China está actualizando con inteligencia artificial avanzada la mayor red de vigilancia del mundo, en una expansión que refuerza la capacidad del Estado para seguir a las personas, examinar su comportamiento y prever posibles disturbios en tiempo real. Un análisis del Financial Times, basado en más de una docena de documentos de adquisición y entrevistas con personas familiarizadas con los contratos, apunta a que gobiernos locales de todo el país están desplegando nuevos sistemas impulsados por IA, en línea con la orientación de Pekín hacia la llamada “vigilancia policial predictiva”.
Ese movimiento supone el mayor impulso en años para modernizar un aparato de vigilancia levantado hace una década y ya utilizado de forma amplia para monitorear al público, reducir la delincuencia callejera, reprimir la disidencia y gestionar la estabilidad social.

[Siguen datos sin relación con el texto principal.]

Organism: Homo sapiens
Category: Metabolic

Summary:
A triglyceride (TG, triacylglycerol, TAG, or triacylglyceride) is an ester derived from glycerol and three fatty acids. Triglycerides are the main constituents of body fat in humans and other animals, as well as vegetable fat. They are also present in the blood to enable the bidirectional transference of adipose fat and blood glucose from the liver, and are a major component of human skin oils. (Wikipedia) De novo biosynthesis of triglycerides is also known as the phosphatidic acid pathway, and it is mainly associated with the liver and adipose tissue. All membrane-localized enzymes are coloured dark green in the image. First, dihydroxyacetone phosphate (or glycerone phosphate) from glycolysis is used by the cytosolic enzyme glycerol-3-phosphate dehydrogenase [NAD(+)] to synthesize sn-glycerol 3-phosphate. Second, the mitochondrial outer membrane enzyme glycerol-3-phosphate acyltransferase esterifies an acyl-group to the sn-1 position of sn-glycerol 3-phosphate to form 1-acyl-sn-glycerol 3-phosphate (lysophosphatidic acid or LPA). The next three steps are localized to the endoplasmic reticulum membrane. The enzyme 1-acyl-sn-glycerol-3-phosphate acyltransferase converts LPA into phosphatidic acid (1,2-diacyl-sn-glycerol 3-phosphate) by esterifying an acyl-group to the sn-2 position of the glycerol backbone. Next, magnesium-dependent phosphatidate phosphatase catalyzes the conversion of phosphatidic acid into diacylglycerol. Last, the enzyme diacylglycerol O-acyltransferase synthesizes triacylglycerol from diacylglycerol and a fatty acyl-CoA.

Reactions:
1. NADH + Dihydroxyacetone phosphate + Hydrogen Ion => NAD + Glycerol 3-phosphate; catalysed by Glycerol-3-phosphate dehydrogenase [NAD(+)], cytoplasmic (GPD1)
2. Palmityl-CoA + Glycerol 3-phosphate => Coenzyme A + LPA(16:0/0:0); catalysed by Glycerol-3-phosphate acyltransferase 1, mitochondrial (GPAM)
3. Pentadecanoyl-CoA + LPA(16:0/0:0) => Coenzyme A + PA(16:0/15:0); catalysed by 1-acyl-sn-glycerol-3-phosphate acyltransferase alpha (AGPAT1)
4. PA(16:0/15:0) + Water => DG(16:0/15:0/0:0) + Phosphate; catalysed by Phosphatidate phosphatase LPIN1 (LPIN1)
5. DG(16:0/15:0/0:0) + Docosahexaenoyl-CoA => TG(16:0/15:0/22:6(4Z,7Z,10Z,13Z,16Z,19Z)) + Coenzyme A; catalysed by Diacylglycerol O-acyltransferase 1 (DGAT1)

Linked pathways:
Glycolysis via Dihydroxyacetone phosphate

Proteins:
Glycerol-3-phosphate acyltransferase 1, mitochondrial (GPAM, Q9HCL2); Glycerol-3-phosphate dehydrogenase [NAD(+)], cytoplasmic (GPD1, P21695); 1-acyl-sn-glycerol-3-phosphate acyltransferase alpha (AGPAT1, Q99943); Diacylglycerol O-acyltransferase 1 (DGAT1, O75907); Phosphatidate phosphatase LPIN1 (LPIN1, Q14693)

Metabolites:
Coenzyme A; DG(16:0/15:0/0:0); Dihydroxyacetone phosphate; Docosahexaenoyl-CoA; Glycerol 3-phosphate; Hydrogen Ion; LPA(16:0/0:0); NAD; NADH; PA(16:0/15:0); Palmityl-CoA; Pentadecanoyl-CoA; Phosphate; TG(16:0/15:0/22:6(4Z,7Z,10Z,13Z,16Z,19Z)); Water

References:
PMID 18238778, PMID 21873652, PMID 16214399, PMID 8944226, PMID 24549054, PMID 7772607, PMID 14702039, PMID 17974005

Pathway: De Novo Triacylglycerol Biosynthesis TG(16:0/15:0/22:6(4Z,7Z,10Z,13Z,16Z,19Z)) (SMP0017658, PW018533)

A la vez, el giro deja al descubierto un contraste con la imagen de sistema de vanguardia que Pekín ha promovido durante años: según el reporte, la infraestructura seguía arrastrando hardware obsoleto, plataformas de software fragmentadas y funciones de IA limitadas.
La nueva inversión añade cámaras y software capaces de interpretar escenas, detectar patrones de comportamiento y recuperar imágenes mediante indicaciones escritas, lo que reduce de manera drástica la revisión manual por parte de la policía. “El antiguo sistema de vigilancia de China es reactivo. No es eficaz para anticipar ni comprender las intenciones de personas que no se encuentran bajo vigilancia explícita”, dijo Minxin Pei, experto en sistemas de gobernanza y vigilancia chinos del Claremont McKenna College.